Im Smoking in den Schlamm: So zündet Maybach die nächste Stufe des SUV-Wahns
Das musste ja irgendwann so kommen. Denn nachdem Bentley bereits sein dickes SUV am Start hat und Rolls-Royce kurz vor der Premiere steht, konnte Maybach nicht mehr viel länger tatenlos zusehen. Deshalb schicken die vornehme Mercedes-Schwester jetzt zur Motorshow in Peking gegen Bentayga und Cullinan die Vision Ultimate Luxury ins Rennen.
Allerdings hat Maybach für diese Schlammschlacht im Smoking anders als bei der S-Klasse nicht einfach einen GLS aufgehübscht, den großen Geländegänger innen mit mehr Luxus ausstaffiert und außen mit mehr Lametta behängt. Sondern die Schwaben zünden buchstäblich die nächste Stufe des SUV-Wahns und kreuzen bei dem 5,26 Meter langen Dickschiff auf imposanten 24-Zöllern zum ersten Mal SUV und Limousine. „Das sind schließlich die beiden erfolgreichsten Karosseriekonzepte, weltweit und erst recht hier in China“, rechtfertigt Designchef Gorden Wagener den unkonventionellen Grenzgänger, dessen Idee vor ein paar Jahren hier im Designstudio in Peking geboren wurde.

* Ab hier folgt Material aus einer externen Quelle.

Boundary reactions, extracellular space, both ways: BILR M7; Bosentan; Bosentan Glucuronide; Biotin; butanesulfonate; benzoate; Benzoic Acid Glucuronide; Benzamide; calcium(2+); S-carboxy ibuprofen; S-carboxy ibuprofen glucuronide; Cob(I)alamin; Cob(II)alamin; Carbamazepine; Carbamazepine Glucuronide; Cadmium; CD6168; CD6168 Glucuronide; cellobiose; L-cysteinylglycine; Chloramphenicol; Chloramphenicol 3-Glucuronide; Choline; Cholate; Citrate; Chloride; Celecoxib; Carboxycelecoxib; Carboxycelecoxib Glucuronide; Celecoxib Glucuronide; Clopidogrel Carboxylic Acid; Clopidogrel Acyl-Beta-D-Glucuronide; Carbon dioxide; Co2+; L-Carnitine; cerivastatin-M1; cerivastatin-M23; cytosine; crotonobetaine; Cu2+; cerivastatin-M1-glucuronide; cerivastatin-M23-glucuronide; Cyanate; Cytidine; Clonazepam; Deaminated Amiodarone (M5); Deaminated Amiodarone Glucuronide (M14); 2-deoxyadenosine; Diclofenac; Diclofenac Acyl Glucuronide; Deoxycytidine; Di-N-Desethylamiodarone (DDEA); Di-N-Desethylamiodarone Glucuronide Conjugate (DDEA_Glc); Desmethylastemizole; Desmethylastemozole Glucuronide; Gemcitabine; 2,2-Difluorodeoxyuridine; Deoxyguanosine; 5,6-Dihydro-5-fluorouracil; 2,3-dihydroxicinnamic acid; 3-(2,3-Dihydroxyphenyl)propanoate; Digoxin; Digoxin 16-Glucuronide; Deoxyinosine; Deleobuvir; Deleobuvir Glucuronide; Dimethylamine; Dimethyl sulfide; Dimethyl sulfoxide; 5-O-Desmethyl Donepezil; 6-O-Desmethyldonepezil; Donepezil Metabolite M11; Donepezil Metabolite M12; Donepezil Metabolite M13; Donepezil Metabolite M14; Donepezil Metabolite M9; Etravarine Dihydroxylated (M4, M5, M6); Etravarine Dihydroxylated Glucuronide; Dihydroxyvoriconazole; Dihydroxyvoriconazole Glucuronide; Dopamine; 2-deoxy-D-ribose; Deoxyuridine; Dextrorphan; Dextrorphan O-Glucuronide; Efavirenz; Efavirenz Glucuronide; Eltrombopag; Eltrombopag Glucuronide (M2); Eltrombopag M3 (Glucuronide Conjugate); Eltrombopag M4 (Glucuronide Conjugate); Estradiol c; 17beta-estradiol 3-glucosiduronic acid; Estriol c; 16-Glucuronide-estriol; Estrone cytosol; estrone 3-glucosiduronic acid; Ethanolamine; ethanesulfonate; Ethanol; Ezetimibe; Ezetimibe Glucuronide; formaldehyde; 5-Fluorocytosine; Fe2+; Fe3+; Ferrichrome; Folate; Formate; D-Fructose; D-Fructuronate; L-Fucose 1-phosphate; Fumarate; fluvastatin; fluvstatin-glucuronide; des-isopropyl-dihydro-fluvastatin-tetranor; des-isopropyl-dihydro-fluvastatin-tetranor-glucuronide; D-Glucose 6-phosphate; D-Galactose; D-Galactarate; D-Galactonate; galactitol; D-Galacturonate; D-Glucosamine; gamma-butyrobetaine; glucuronide-conjugate of 3-methoxy-acetaminophen; D-glucose; D-gluconate; D-glucarate(2-); D-glucuronate; L-glutamine; Galantamine; Galantamine Glucuronide; L-glutamate; Glycine; Glycyl-L-asparagine; Glycyl-L-aspartate; glycine betaine; Glycerol; Glycerol 3-phosphate; glycolate; Gly-Cys; Glycyl-L-glutamine; Glycyl-L-glutamate; Glycylleucine; Glycyl-L-methionine; Glycylphenylalanine; Glycylproline; Glycyl-L-tyrosine; Gemfibrozil.
Boundary reactions, extracellular space, both ways: Gemfibrozil 1-O-Beta-Glucuronide; Gemfibrozil M1 (4-Ring Hydroxylated Metabolite); Gemfibrozil M2 (Benzyl Alcohol Metabolite); Gemfibrozil M3 (Benzoic Acid Metabolite); M3 Glucuronide; M2 Glucuronide; M1 Glucuronide; Guanosine; glucuronide-thiomethyl-acetaminophen conjugate; proton; Hydrogen; Water; Hexadecanoate (n-C16:0); hexanesulfonate; Hg2+; L-histidine; Hesperetin; Hesperetin 3,7-Diglucuronide; Hesperetin 3-O-Glucuronide (Aglycone Of Hesperidin); Hesperetin 3-O-Sulfate; Hesperetin 3-O-Glucuronide 7-Sulfate; Hesperetin 7-O-Glucuronide (Aglycone Of Hesperidin); Hesperetin 7-O-Sulfate; Hesperetin 7-O-Glucuronide 3-Sulfate; Hypoxanthine; ibuprofen-S; ibuprofen acyl glucuronide; L-Idonate; L-isoleucine; Indomethacin; Indomethacin Glucuronide; indole-3-acetate; Indole; Inosine; Indinavir; Indanyl Glucuronide M1; Isethionic acid; Isoniazid; Isosorbide 5-Mononitrate; Isosorbide 5-Mononitrate 2-Beta-D-Glucuronide; potassium; Ketoprofen (2-(3-Benzoylphenyl)Propionic Acid); Ketoprofen Glucuronide; D-lactate; L-lactate; Lactulose; Lactose; L-leucine; Losartan-E3174/ losartan-M6; Losartan; Losartan-N1-glucuronide; Losartan-M4 (glucuronide derivative); Losartan-N2-glucuronide / Losartan-M7; L-lysine; L-malate; Maltose; Maltohexaose; maltotriose; D-Mannose; D-Mannose 6-phosphate; mannotriose (beta-1,4); Midazolam; Midazolam Glucuronide; Midazolam-Glucuronide; Melibiose; methanol; D-Methionine; L-methionine; L-methionyl-L-alanine; L-methionine-R-sulfoxide; L-Methionine Sulfoxide; magnesium; Misonidazole; Misonidazole Glucuronide; Mn2+; D-Mannitol; 3-(n-Morpholino)Propanesulfonic Acid; Menaquinone 7; Menaquinone 8; Morphine; Morphine 3-Glucuronide; Morphine 6-Glucuronide; methanesulfonate; Metronidazole; Metronidazole Beta-D-Glucuronide; Sodium; Nicotinate; Nicotinamide; Nitrosochloramphenicol; Ammonium; NMN; Nitrite; Nitrate; Nisoldipine (M5); Nisoldipine (M5) Glucuronide; Norverapamil; Norverapamil Glucuronide; Nitrazepam, Benzalin, Neozepam; O2; octadecanoate (n-C18:0); O-Desmethylepigalantamine; O-Desmethylepigalantamine Glucuronide; O-Desmethylgalantamine; O-Desmethylgalantamine Glucuronide; Etravarine Monohydroxylated (M1, M2, M3); Etravarine Monohydroxylated Glucuronide (M7); P-Hydroxyphenobarbital; Phenobarbital O-Glucuronide; Ornithine; phenylacetate; Lead; p-Cresol; L-phenylalanine; Protoheme; p-hydroxyphenylpropionic acid; 3-(3-Hydroxyphenyl)Propionate Glucuronide; Phenacetin Glucuronide; hydrogenphosphate; Pimelate; (R)-Pantothenate; Propionate; Diphosphate; Phenylpropanoate; L-proline; Probenecid; Probenecid Acyl Beta-D-Glucuronide; Prontosil; Prontosil Glucuronide; Propranolol; Propranolol Glucuronide; Paroxetine Mi; Paroxetine Mii; Paroxetine Mii Glucuronide; Paroxetine Mi Glucuronide; Putrescine; pitavastatin; pitavastatin-glucuronide; pravastatin; pravastatin glucuronide; Pyridoxamine; Pyridoxal; Pyridoxine; Ubiquinone-8; R406; Lactam N-Glucuronide Of R406; R529; Glucuronide R529; R788 (Fostamatinib); Regorafenib; regorafenib-N-ß-glucuronide.
Boundary reactions, extracellular space, both ways: Repaglinide; Repaglinide Acyl-Beta-D-Glucuronide; D-ribose; Riboflavin; L-Rhamnose; SKF 104557 (N-Despropyl Ropinirole); SKF 104557 Carbamyl Glucuronide; SKF 96990; SKF 96990 Glucuronide; Hydroxy Ropinirole; SKF 89124 Glucuronide; rosuvastatin; rosuvastatin-glucuronide; Salicin; Sb-611855 (Intermediate Of M3); Sb_Y (Intermediate Of M4); D-glucitol; SCH 488128; SCH 57871; SCH 57871 Glucuronide; selenate; selenite; D-serine; L-serine; Nw 1689 (N-Dealkylated Safinamide); Nw 1689 Acyl Glucuronide; Sulfathiazole; Sulfathiazole Glucuronide; Siroheme; simvastatin-acyl-glucuronide; 2-Sulfamoylacetylphenol; 2-Sulfamoylacetylphenol Glucuronide; simvastatin dihydroxy acid form; SN-38; SN38 glucuronide; sulfate; Spermidine; Sulfinpyrazone; Sulfinpyrazone Glucuronide; Sulfinpyrazone Sulfone; Sulfinpyrazone Sulfone Glucuronide; Sitagliptin; Sitagliptin M3 (Ether Glucuronide Conjugate Of A Hydroxylated Derivative); Sitagliptin M4 (N-Carbomyl Glucuronide Conjugate); Succinate; Sucrose; sulfoacetate; D-Tagaturonate; N-(2-Methyl-3-Chlorophenyl)-Anthranilic Acid; Taurine; Troglitazone; Troglitazone Glucuronide; 5,6,7,8-Tetrahydrofolate; Thiamin; L-threonine; thiomethyl-sulphoxide-conjugate-acetaminophen; Thymidine; Tolfenamic Acid; Tolfenamic Acid 1A; Tolfenamic Acid 1B; Tolfenamic Acid 1X; Tolfenamic Acid 2; Tolfenamic Acid 2A; Tolfenamic Acid 3; Tolfenamic Acid 4; N-(2-Hydroxymethyl-3-Chlorophenyl)-Anthranilic Acid; N-(2-Hydroxymethyl-3-Chloro-4-Hydroxyphenyl)-Anthranilic Acid; N-(2-Formyl-3-Chlorophenyl) Anthranilic Acid; N-(2-Methyl-3- Chloro-4-Hydroxyphenyl)-Anthranilic Acid; Tolfenamic Acid M4A; N-(2-Methyl-3-Chloro-5-Hydroxyphenyl)-Anthranilic Acid; Tolfenamic Acid M5A; Tolfenamic Acid M5B; N-(2-Carboxy-3-Chlorophenyl)-Anthranilic Acid; N-(2-Methyl-3-Chloro-4-Metoxyphenyl)-Anthranilic Acid; Telmisartan; Telmisartan Glucuronide; trimethylamine; thiomethyl-conjugate-acetaminophen; Trimethylamine N-oxide; Tolcapone; Tolcapone N-Acetyl Amino Metabolite; Tolcapone N-Acetyl Amino Glucuronide; Tolcapone Amine Derivative; Tolcapone Amine Glucuronide; Tolcapone 3-Beta-D-Glucuronide; Tempol 1-O-Glucuronide And 4-O-Glucoside; Tempol 4-O-Glucoside; Tempol 4-O-Glucuronide; Tempol Hydroxylamine; Trehalose; L-tryptophan; thiomethyl-sulphoxide-acetaminophen-glucuronide; thiosulfate(2-); tetradecanoate (n-C14:0); L-tyrosine; uracil; Uridine; L-valine; Xanthine; xanthosine; aldehydo-D-xylose; Zinc.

Während der Maybach außen protzt, gibt es innen vor allem Prunk und Plüsch, garniert mit jeder Menge Lack und Leder – man sitzt vorne auf Sesseln mit roségoldenen Schalen, man hat hinten bessere Sessel und mehr Beinfreiheit und natürlich vor allem eine erhabenere Sitzposition als in der langen S-Klasse, genießt im nahezu schalterlosen Kino-Cockpit eine Luxusversion der neuen Mercedes User Experience MBUX und wo man die Studie anfasst, spürt man edelste Materialen. Und weil das Konzept schließlich aus dem Studio in Peking stammt, gibt es überall dezente Hinweise auf die asiatische Kultur – vom Teerservice auf einem Ebenholztablet in der Mittelkonsole des Fond bis zum Bambus-Bäumchen, das zwischen den Hinterbänklern sprießt. Und wen der von Meisterhand in einer stundenlangen Prozedur aufgetragene Lack mit seinem feuerroten Ton nicht an die Landesfahne erinnert, der hat in Erdkunde nicht aufgepasst und ist noch nie mit offenen Augen durch Peking oder Shanghai gelaufen.

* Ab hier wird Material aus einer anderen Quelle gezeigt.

One subsystem of Model Exported from COBRA Toolbox (ZenglerLab/Thauera), a genome-scale metabolic model of an organism or community that the file does not name: 215 reactions and 125 genes (part 1 of 2).

- H+ + NADPH + Oxidized glutathione <=> 2 Reduced glutathione + NADP+ in the unknownCompartment1. Glutathione oxidoreductase (EC 1.8.1.7), encoded by TMZ1T_RS11980.
- Reduced glutathione + Formaldehyde <=> Hydroxymethylglutathione in the unknownCompartment1. Formaldehyde glutathione ligase (spontaneous) (EC 4.4.1.22), encoded by spontaneous.
- NAD+ + Hydroxymethylglutathione <=> H+ + S-Formylglutathione + NADH in the unknownCompartment1. Formaldehyde dehydrogenase (EC 1.1.1, 1.1.1.284), encoded by TMZ1T_RS02950.
- H2O + S-Formylglutathione => H+ + Reduced glutathione + Formate in the unknownCompartment1. S-Formylglutathione hydralase (EC 3.1.2.12), encoded by TMZ1T_RS02945.
- D-Ribulose 5-phosphate => H+ + 3,4-dihydroxy-2-butanone 4-phosphate + Formate in the unknownCompartment1. 3,4-Dihydroxy-2-butanone-4-phosphate synthase (EC 4.1.99.12), encoded by TMZ1T_RS18980.
- 4-(1-D-Ribitylamino)-5-aminouracil + 3,4-dihydroxy-2-butanone 4-phosphate => 6,7-Dimethyl-8-(1-D-ribityl)lumazine + Phosphate + 2 H2O in the unknownCompartment1. Riboflavin synthase (EC 2.5.1.78, 2.5.1.9), encoded by TMZ1T_RS18985.
- 2 6,7-Dimethyl-8-(1-D-ribityl)lumazine => 4-(1-D-Ribitylamino)-5-aminouracil + Riboflavin in the unknownCompartment1. Riboflavin synthase (EC 2.5.1.9), encoded by TMZ1T_RS18975.
- ATP + Riboflavin => H+ + ADP + FMN in the unknownCompartment1. Riboflavin kinase (EC 2.7.1.26), encoded by TMZ1T_RS08820.
- H+ + ATP + FMN => Diphosphate + FAD in the unknownCompartment1. FMN adenylyltransferase (EC 2.7.7.2), encoded by TMZ1T_RS08820.
- H+ + FMN + NADPH => NADP+ + Reduced FMN in the unknownCompartment1. FMN reductase (EC 1.5.1.-, 1.5.1.38, 1.5.1.39), encoded by TMZ1T_RS18060.
- H+ + O2 + Reduced FMN + NADH => 5,6-Dimethylbenzimidazole + NAD+ + D-Erythrose 4-phosphate + H2O + Dialurate in the unknownCompartment1. 5,6-dimethylbenzimidazole synthase, encoded by TMZ1T_RS05840.
- 5,6-Dimethylbenzimidazole + Nicotinate D-ribonucleotide => H+ + N1-(5-Phospho-alpha-D-ribosyl)-5,6-dimethylbenzimidazole + Nicotinate in the unknownCompartment1. Nicotinate-nucleotide dimethylbenzimidazole phosphoribosyltransferase (EC 2.4.2.21), encoded by TMZ1T_RS18240.
- NAD+ + D-Erythrose 4-phosphate + H2O <=> 2 H+ + NADH + 4-Phospho-D-erythronate in the unknownCompartment1. Erythrose 4-phosphate dehydrogenase (EC 1.2.1.72), encoded by TMZ1T_RS12390.
- NAD+ + 4-Phospho-D-erythronate <=> H+ + 2-Oxo-3-hydroxy-4-phosphobutanoate + NADH in the unknownCompartment1. Erythronate 4-phosphate (4per) dehydrogenase (EC 1.1.1.290), no gene assigned.
- 2-Oxo-3-hydroxy-4-phosphobutanoate + L-Glutamate <=> 2-Oxoglutarate + O-Phospho-4-hydroxy-L-threonine in the unknownCompartment1. O-Phospho-4-hydroxy-L-threonine:2-oxoglutarate aminotransferase (EC 2.6.1.52), encoded by TMZ1T_RS13535 or TMZ1T_RS14535.
- NAD+ + O-Phospho-4-hydroxy-L-threonine + 1-deoxy-D-xylulose 5-phosphate => H+ + Phosphate + Pyridoxine 5'-phosphate + 2 H2O + NADH + CO2 in the unknownCompartment1. Pyridoxine 5'-phosphate synthase, encoded by TMZ1T_RS07165 and TMZ1T_RS11435.
- O2 + Pyridoxine 5'-phosphate => Pyridoxal 5'-phosphate + Hydrogen peroxide in the unknownCompartment1. Pyridoxine 5'-phosphate oxidase (EC 1.4.3.5), encoded by TMZ1T_RS17345.
- Pyridoxal 5'-phosphate + D-Alanine => Pyridoxamine 5'-phosphate + Pyruvate in the unknownCompartment1. D-alanine transaminase, no gene assigned.
- O2 + Pyridoxamine 5'-phosphate + H2O => Pyridoxal 5'-phosphate + Ammonium + Hydrogen peroxide in the unknownCompartment1. Pyridoxamine 5'-phosphate oxidase (EC 1.4.3.5), encoded by TMZ1T_RS17345.
- Pyridoxal 5'-phosphate + L-Alanine => Pyridoxamine 5'-phosphate + Pyruvate in the unknownCompartment1. Alanine transaminase, no gene assigned.
- Pyridoxamine 5'-phosphate + H2O => Pyridoxamine + Phosphate in the unknownCompartment1. Hypothetical enyme (EC 3.1.3.74), no gene assigned.
- 0.5 O2 + Ammonium + Pyridoxal + 2 H2O <=> Pyridoxamine + 2 Hydrogen peroxide in the unknownCompartment1. Pyridoxal oxidase (EC 1.4.3.5), encoded by TMZ1T_RS17345.
- H+ + Glyceraldehyde 3-phosphate + Pyruvate => 1-deoxy-D-xylulose 5-phosphate + CO2 in the unknownCompartment1. 1-deoxy-D-xylulose 5-phosphate synthase (EC 2.2.1.7), encoded by TMZ1T_RS08780.
- H+ + 1-deoxy-D-xylulose 5-phosphate + NADPH => 2-C-methyl-D-erythritol 4-phosphate + NADP+ in the unknownCompartment1. 1-deoxy-D-xylulose reductoisomerase (EC 1.1.1.267), encoded by TMZ1T_RS10740.
- H+ + CTP + 2-C-methyl-D-erythritol 4-phosphate => 4-(cytidine 5'-diphospho)-2-C-methyl-D-erythritol + Diphosphate in the unknownCompartment1. 2-C-methyl-D-erythritol 4-phosphate cytidylyltransferase (EC 2.7.7.60), encoded by TMZ1T_RS10950.
- 4-(cytidine 5'-diphospho)-2-C-methyl-D-erythritol + ATP => H+ + 2-phospho-4-(cytidine 5'-diphospho)-2-C-methyl-D-erythritol + ADP in the unknownCompartment1. 4-(cytidine 5'-diphospho)-2-C-methyl-D-erythritol kinase (EC 2.7.1.148), encoded by TMZ1T_RS17545.
- 2-phospho-4-(cytidine 5'-diphospho)-2-C-methyl-D-erythritol => 2-C-methyl-D-erythritol 2,4-cyclodiphosphate + CMP in the unknownCompartment1. 2-C-methyl-D-erythritol 2,4-cyclodiphosphate synthase (EC 4.6.1.12), encoded by TMZ1T_RS10945.
- H+ + 2 Flavodoxin reduced + 2-C-methyl-D-erythritol 2,4-cyclodiphosphate => H2O + 2 Flavodoxin semi oxidized + 1-hydroxy-2-methyl-2-(E)-butenyl 4-diphosphate in the unknownCompartment1. 2C-methyl-D-erythritol 2,4 cyclodiphosphate dehydratase, no gene assigned.
- H+ + 1-hydroxy-2-methyl-2-(E)-butenyl 4-diphosphate + NADH => NAD+ + H2O + Dimethylallyl diphosphate in the unknownCompartment1. 1-hydroxy-2-methyl-2-(E)-butenyl 4-diphosphate reductase (dmpp) (EC 1.17.1.2), encoded by TMZ1T_RS08800.
- Isopentenyl diphosphate + Dimethylallyl diphosphate => Geranyl diphosphate + Diphosphate in the unknownCompartment1. Dimethylallyltranstransferase (EC 2.5.1.1), encoded by TMZ1T_RS08785.
- Geranyl diphosphate + Isopentenyl diphosphate => Diphosphate + Farnesyl diphosphate in the unknownCompartment1. Geranyltranstransferase (EC 2.5.1.10), encoded by TMZ1T_RS08785.
- Farnesyl diphosphate + 8 Isopentenyl diphosphate => 8 Diphosphate + Undecaprenyl diphosphate in the unknownCompartment1. Undecaprenyl diphosphate synthase (EC 2.5.1, 2.5.1.31, 2.5.1.), encoded by TMZ1T_RS17810.
- Farnesyl diphosphate + H2O + Protoheme => Diphosphate + Heme O in the unknownCompartment1. Heme O synthase (EC 2.5.1.-), encoded by TMZ1T_RS05125.
- Farnesyl diphosphate + 5 Isopentenyl diphosphate => All-trans-Octaprenyl diphosphate + 5 Diphosphate in the unknownCompartment1. Octaprenyl pyrophosphate synthase (EC 2.5.1.90), encoded by TMZ1T_RS00325 or TMZ1T_RS08155 or TMZ1T_RS08785.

Zwar würde dem Maybach unter den Geländewagen ein Acht- oder besser noch ein Zwölfzylinder gut zu Gesicht stehen. Und Platz dafür wäre hinter dem Nadelstreifen –Grill im riesigen Buch sicher reichlich. Doch weil sich die Marke einen modernen Anstrich geben will und weil in China alle nach New Energy Vehicles schreien, fährt die Studie natürlich elektrisch. Vier E-Motoren von zusammen 750 PS garantieren einen voll variablen Allradantrieb und bringen den Geländegiganten auf bis zu 250 km/h. Mit den 80 kWh des Akkus sollte die Studie im Bestfall 500 Kilometer weit kommen, und weil Mercedes einen CCS-Charger für 350 Watt eingebaut hat, kann man den Strom für 100 Kilometer binnen fünf Minuten nachladen.

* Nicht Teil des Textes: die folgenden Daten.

Pyrimidine ribonucleotide biosynthesis, UMP => UDP/UTP,CDP/CTP (module M00052, complete in this genome)
1. UMP <=> UDP. ATP + UMP <=> ADP + UDP (R00158, EC 2.7.4.14). Catalysed by UMP-CMP kinase: CMPK1 (107526744); UMP-CMP kinase 2, mitochondrial: CMPK2 (107526677).
2. UDP <=> UTP. ATP + UDP <=> ADP + UTP (R00156, EC 2.7.4.6). Catalysed by nucleoside-diphosphate kinase: 107527899, NME7, NME6, NME1, NME2, NME3, NME4; adenylate/nucleoside-diphosphate kinase: AK9.
3. UTP => CTP. ATP + UTP + Ammonia <=> ADP + Orthophosphate + CTP (R00571, EC 6.3.4.2). Catalysed by CTP synthase: CTPS1 (107531180), CTPS2 (107535653). Alternatively: ATP + UTP + L-Glutamine + H2O <=> ADP + Orthophosphate + CTP + L-Glutamate (R00573, EC 6.3.4.2). Catalysed by CTP synthase: CTPS1, CTPS2.
4. CTP <=> CDP. ATP + CDP <=> ADP + CTP (R00570, EC 2.7.4.6). Catalysed by nucleoside-diphosphate kinase: 107527899, NME7, NME6, NME1, NME2, NME3, NME4; adenylate/nucleoside-diphosphate kinase: AK9.

C1-unit interconversion, eukaryotes (module M00141, complete in this genome)
1. Tetrahydrofolate => 5,10-Methylenetetrahydrofolate. 5,10-Methylenetetrahydrofolate + Glycine + H2O <=> Tetrahydrofolate + L-Serine (R00945, EC 2.1.2.1). Catalysed by glycine hydroxymethyltransferase: SHMT1 (107524528), SHMT2 (107546144).
2. 5,10-Methylenetetrahydrofolate <=> 5,10-Methenyltetrahydrofolate. 5,10-Methylenetetrahydrofolate + NADP+ <=> 5,10-Methenyltetrahydrofolate + NADPH (R01220, EC 1.5.1.5). Catalysed by methylenetetrahydrofolate dehydrogenase (NADP+) / methenyltetrahydrofolate cyclohydrolase / formyltetrahydrofolate synthetase: MTHFD1 (107545676). Alternatively: 5,10-Methylenetetrahydrofolate + NAD+ <=> 5,10-Methenyltetrahydrofolate + NADH (R01218, EC 1.5.1.15). Catalysed by methylenetetrahydrofolate dehydrogenase(NAD+) / 5,10-methenyltetrahydrofolate cyclohydrolase: MTHFD2 (107529263), MTHFD2L (107534504).
3. 5,10-Methenyltetrahydrofolate <=> 10-Formyltetrahydrofolate. 5,10-Methenyltetrahydrofolate + H2O <=> 10-Formyltetrahydrofolate + H+ (R01655, EC 3.5.4.9). Catalysed by methylenetetrahydrofolate dehydrogenase (NADP+) / methenyltetrahydrofolate cyclohydrolase / formyltetrahydrofolate synthetase: MTHFD1; methylenetetrahydrofolate dehydrogenase(NAD+) / 5,10-methenyltetrahydrofolate cyclohydrolase: MTHFD2, MTHFD2L.
4. 10-Formyltetrahydrofolate => Tetrahydrofolate. Tetrahydrofolate + Formate + ATP <=> ADP + Orthophosphate + 10-Formyltetrahydrofolate (R00943, EC 6.3.4.3). Catalysed by methylenetetrahydrofolate dehydrogenase (NADP+) / methenyltetrahydrofolate cyclohydrolase / formyltetrahydrofolate synthetase: MTHFD1; monofunctional C1-tetrahydrofolate synthase, mitochondrial: MTHFD1L (107535962).

Coenzyme A biosynthesis, pantothenate => CoA (module M00120, complete in this genome)
1. Pantothenate => D-4'-Phosphopantothenate. ATP + Pantothenate <=> ADP + D-4'-Phosphopantothenate (R03018, EC 2.7.1.33). Catalysed by type II pantothenate kinase: PANK2 (107536393), PANK3 (107537879), PANK1 (107543329).
2. D-4'-Phosphopantothenate => (R)-4'-Phosphopantothenoyl-L-cysteine. ATP + D-4'-Phosphopantothenate + L-Cysteine <=> AMP + Diphosphate + (R)-4'-Phosphopantothenoyl-L-cysteine (R04230, EC 6.3.2.51). Catalysed by phosphopantothenate---cysteine ligase (ATP): PPCS (107531163).
3. (R)-4'-Phosphopantothenoyl-L-cysteine => Pantetheine 4'-phosphate. (R)-4'-Phosphopantothenoyl-L-cysteine <=> Pantetheine 4'-phosphate + CO2 (R03269, EC 4.1.1.36). Catalysed by phosphopantothenoylcysteine decarboxylase: PPCDC (107535183).
4. Pantetheine 4'-phosphate => Dephospho-CoA. ATP + Pantetheine 4'-phosphate <=> Diphosphate + Dephospho-CoA (R03035, EC 2.7.7.3). Catalysed by phosphopantetheine adenylyltransferase / dephospho-CoA kinase: COASY (107528867).
5. Dephospho-CoA => CoA. ATP + Dephospho-CoA <=> ADP + CoA (R00130, EC 2.7.1.24). Catalysed by phosphopantetheine adenylyltransferase / dephospho-CoA kinase: COASY.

Natürlich würde niemand so ein Auto lieber in Serie sehen, wie Designchef Gorden Wagener, der Maybach bei jeder Gelegenheit mit AMG vergleicht und auf die Emanzipation der sportlichen Tochter mit dem SLS, dem GT und dem neuen Viertürer verweist. Doch weiß Wagener auch, dass diese Emanzipation bei AMG bald 20 Jahre gedauert hat und sich bei Maybach noch länger ziehen dürfte. Denn auch wenn das zweite Comeback als Luxusversion der S-Klasse als geglückt gilt und allein in China jeden Monat xxx Maybach-Varianten der Luxus-Limousine verkauft werden, ist das Desaster der ersten Wiedergeburt zur Jahrtausendwende nicht vergessen. Damals wurde für die beiden schon bei der Premiere veralteten Luxusliner so viele hundert Millionen verbrannt, das heute in Stuttgart wohl kein Buchhalter das Geld für ein dezidiertes Maybach-Modell freigeben wird. Doch steter Tropfen höhlt den Stein, hoffen die Designer und machen neugierig auf die nächste Generation des GLS: Änderungen in der Karosserie wird es dort vielleicht nicht geben. Aber gemessen an der Maybach S-Klasse soll die Individualisierung dort innen wie außen schon wieder ein Stück weiter gehen. Und bis sich die Haute Vollée an die Idee vom SUV mit Stufe gewöhnt hat, haben die Schwaben sicher noch ein bisschen Zeit.